Имперские солдаты клялись только колоть, но каждый раз принимались за свое и пытались наносить римскими гладиями рубящие удары. Большинство из них были некогда кавалеристами и привыкли рубить саблей. Наносить короткие колющие удары римским мечом было противно всем их правилам. Более терпеливый, чем большинство его солдат, Квинт Глабрио объяснял:
– Независимо от того, насколько сильно ты ударишь лезвием, доспехи защитят твоего противника от ранения, но даже плохо нанесенный колющий удар может убить. Кроме того, нанося колющий удар, ты не открываешься, и враг не имеет возможности тебя ударить. Часто случается так, что ты в состоянии убить противника еще до того, как он заметит, что ты нападаешь.
Кивнув головой в знак согласия, видессиане делали как им было сказано, пока, войдя в азарт, не забывали, чему их учили.
Были, конечно, и такие бойцы, для которых римская дисциплина и муштра вообще ничего не значили.
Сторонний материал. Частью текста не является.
Rod-cone dystrophy
Homo sapiens, Human Phenotype Ontology gene annotations

An inherited retinal disease subtype in which the rod photoreceptors appear to be more severely affected than the cone photoreceptors. Typical presentation is with nyctalopia (due to rod dysfunction) followed by loss of mid-peripheral field of vision, which gradually extends and leaves many patients with a small central island of vision due to the preservation of macular cones.

Identifier: HP:0000510
Synonyms: Retinitis pigmentosa; Rod cone dystrophy
Parent terms: is a Retinal dystrophy

Genes with this phenotype in their diseases (249):
- ABCA4: retinitis pigmentosa 19 (OMIM:601718)
- ABHD12: PHARC syndrome (OMIM:612674, 7/19)
- ACBD5: retinal dystrophy with leukodystrophy (OMIM:618863, 1/1)
- ACOX1 (acyl-CoA oxidase 1): peroxisomal acyl-CoA oxidase deficiency (OMIM:264470)
- ADGRV1: Usher syndrome type 2C (OMIM:605472); Usher syndrome type 2 (ORPHA:231178, very frequent)
- AGBL5: retinitis pigmentosa 75 (OMIM:617023, 3/3)
- AHR: retinitis pigmentosa 85 (OMIM:618345)
- AIPL1: retinitis pigmentosa (OMIM:268000, 20/20)
- ALG6: ALG6-CDG (ORPHA:79320, very rare)
- AMACR: alpha-methylacyl-CoA racemase deficiency (OMIM:614307, 1/1)
- AP3B2: developmental and epileptic encephalopathy, 48 (OMIM:617276, 2/12)
- APTX: coenzyme Q10 deficiency, primary, 1 (OMIM:607426)
- ARL2: microcornea, rod-cone dystrophy, cataract, and posterior staphyloma 1 (OMIM:619082, 4/4)
- ARL2BP: retinitis pigmentosa with or without situs inversus (OMIM:615434, 4/4)
- ARL3: Joubert syndrome 35 (OMIM:618161, 4/4); retinitis pigmentosa 83 (OMIM:618173, 3/3)
- ARL6: Bardet-Biedl syndrome 1 (OMIM:209900, 24/24); Bardet-Biedl syndrome 3 (OMIM:600151); retinitis pigmentosa 55 (OMIM:613575); 1 more
- ARSG: Usher syndrome type 3 (ORPHA:231183, very frequent)
- ASPA: Mild Canavan disease (ORPHA:314918, occasional)
- ATP5F1A: Isolated ATP synthase deficiency (ORPHA:254913, occasional)
- ATP5F1D: Isolated ATP synthase deficiency (ORPHA:254913, occasional)
- ATP5F1E: Isolated ATP synthase deficiency (ORPHA:254913, occasional)
- ATP5MK: Isolated ATP synthase deficiency (ORPHA:254913, occasional)
- ATP5PO: Isolated ATP synthase deficiency (ORPHA:254913, occasional)
- ATPAF2: Isolated ATP synthase deficiency (ORPHA:254913, occasional)
- ATXN2: spinocerebellar ataxia type 2 (OMIM:183090)
- BBIP1: Bardet-Biedl syndrome 18 (OMIM:615995, 1/1)
- BBS1: Bardet-Biedl syndrome 1 (OMIM:209900, 24/24)
- BBS10: Bardet-Biedl syndrome 10 (OMIM:615987, 1/1)
- BBS12: Bardet-Biedl syndrome 12 (OMIM:615989, 3/3)
- BBS2: retinitis pigmentosa 74 (OMIM:616562, 9/9); Bardet-Biedl syndrome 2 (OMIM:615981, 14/14)
- BBS4: Bardet-Biedl syndrome 4 (OMIM:615982)
- BBS5: Bardet-Biedl syndrome 5 (OMIM:615983, 5/7)
- BBS7: Bardet-Biedl syndrome 7 (OMIM:615984, 6/7)
- BBS9: Bardet-Biedl syndrome 9 (OMIM:615986, 4/4)
- BCS1L: mitochondrial complex III deficiency nuclear type 1 (OMIM:124000)
- BEST1: retinitis pigmentosa 50 (OMIM:613194)
- BRWD1: Primary ciliary dyskinesia (ORPHA:244, very rare)
- CC2D2A: retinitis pigmentosa 93 (OMIM:619845, 3/3)
- CCDC28B: Bardet-Biedl syndrome 1 (OMIM:209900, 24/24)
- CCDC39: Primary ciliary dyskinesia (ORPHA:244, very rare)
- CCDC40: Primary ciliary dyskinesia (ORPHA:244, very rare)
- CCNO: Primary ciliary dyskinesia (ORPHA:244, very rare)
- CDH23: Usher syndrome type 1D (OMIM:601067); Usher syndrome type 1 (ORPHA:231169, very frequent)
- CDHR1: cone-rod dystrophy 15 (OMIM:613660)
- CEP290: Bardet-Biedl syndrome 14 (OMIM:615991, 1/1); Joubert syndrome 5 (OMIM:610188, 3/9); Senior-Loken syndrome 6 (OMIM:610189, 2/2)
- CEP78: Usher syndrome type 3 (ORPHA:231183, very frequent)
- CERKL: retinitis pigmentosa 26 (OMIM:608380)
- CFAP221: Primary ciliary dyskinesia (ORPHA:244, very rare)
- CFAP298: Primary ciliary dyskinesia (ORPHA:244, very rare)
- CFAP300: Primary ciliary dyskinesia (ORPHA:244, very rare)
- CFAP410: axial spondylometaphyseal dysplasia (OMIM:602271, 20/21)
- CFAP418: cone-rod dystrophy 16 (OMIM:614500); retinitis pigmentosa (OMIM:268000, 20/20); bardet-biedl syndrome 21 (OMIM:617406)
- CFAP74: Primary ciliary dyskinesia (ORPHA:244, very rare)
- CLDN19: renal hypomagnesemia 5 with ocular involvement (OMIM:248190)
- CLN3: neuronal ceroid lipofuscinosis 3 (OMIM:204200)
- CLRN1: retinitis pigmentosa 61 (OMIM:614180); retinitis pigmentosa (OMIM:268000, 20/20); Usher syndrome type 3A (OMIM:276902, 2/2); 1 more
- CLXN: Primary ciliary dyskinesia (ORPHA:244, very rare)
- CNGA1 (cyclic nucleotide gated channel subunit alpha 1): retinitis pigmentosa 49 (OMIM:613756); retinitis pigmentosa (OMIM:268000, 20/20)
- CNGB1: retinitis pigmentosa 45 (OMIM:613767, 1/1)
- COQ2: coenzyme Q10 deficiency, primary, 1 (OMIM:607426)
- CRB1: retinitis pigmentosa 12 (OMIM:600105, 7/7)
- CRX: retinitis pigmentosa (OMIM:268000, 20/20)
- CTSD: neuronal ceroid lipofuscinosis 10 (OMIM:610127, 5/5)
- CWC27: metaphyseal chondrodysplasia-retinitis pigmentosa syndrome (OMIM:250410, 6/10); Brachydactyly-short stature-retinitis pigmentosa syndrome (ORPHA:166035, frequent)
- DAW1: Primary ciliary dyskinesia (ORPHA:244, very rare)
- DHDDS: retinitis pigmentosa 59 (OMIM:613861, 3/3)
- DHX38: retinitis pigmentosa 84 (OMIM:618220, 4/4)
- DNAAF1: Primary ciliary dyskinesia (ORPHA:244, very rare)
- DNAAF11: Primary ciliary dyskinesia (ORPHA:244, very rare)
- DNAAF19: Primary ciliary dyskinesia (ORPHA:244, very rare)
- DNAAF2: Primary ciliary dyskinesia (ORPHA:244, very rare)
- DNAAF3: Primary ciliary dyskinesia (ORPHA:244, very rare)
- DNAAF4: Primary ciliary dyskinesia (ORPHA:244, very rare)
- DNAAF5: Primary ciliary dyskinesia (ORPHA:244, very rare)
- DNAAF6 (dynein axonemal assembly factor 6): Primary ciliary dyskinesia (ORPHA:244, very rare)
- DNAH1: Primary ciliary dyskinesia (ORPHA:244, very rare)
- DNAH11: Primary ciliary dyskinesia (ORPHA:244, very rare)
- DNAH5: Primary ciliary dyskinesia (ORPHA:244, very rare)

Виридовикс, например, был столь же умелым, опытным и опасным бойцом, как Скаурус, но кельт, в отличие от трибуна, явно не вписывался в ровные ряды манипул. Даже Гай Филипп сдался и признал бесполезность своих попыток сделать из него легионера.
– Я рад, что он, по крайней мере, на нашей стороне, – сказал как-то раз старший центурион.
Другим одиноким волком был Зеприн Красный. Его могучий двойной топор не походил на копья и мечи легионеров точно так же, как его бешеный темперамент на их выучку и слаженность. И если Виридовикс смотрел на битву как на развлечение и потеху, где можно блеснуть своей удалью, то для халога она была лишь еще одним испытанием Богов.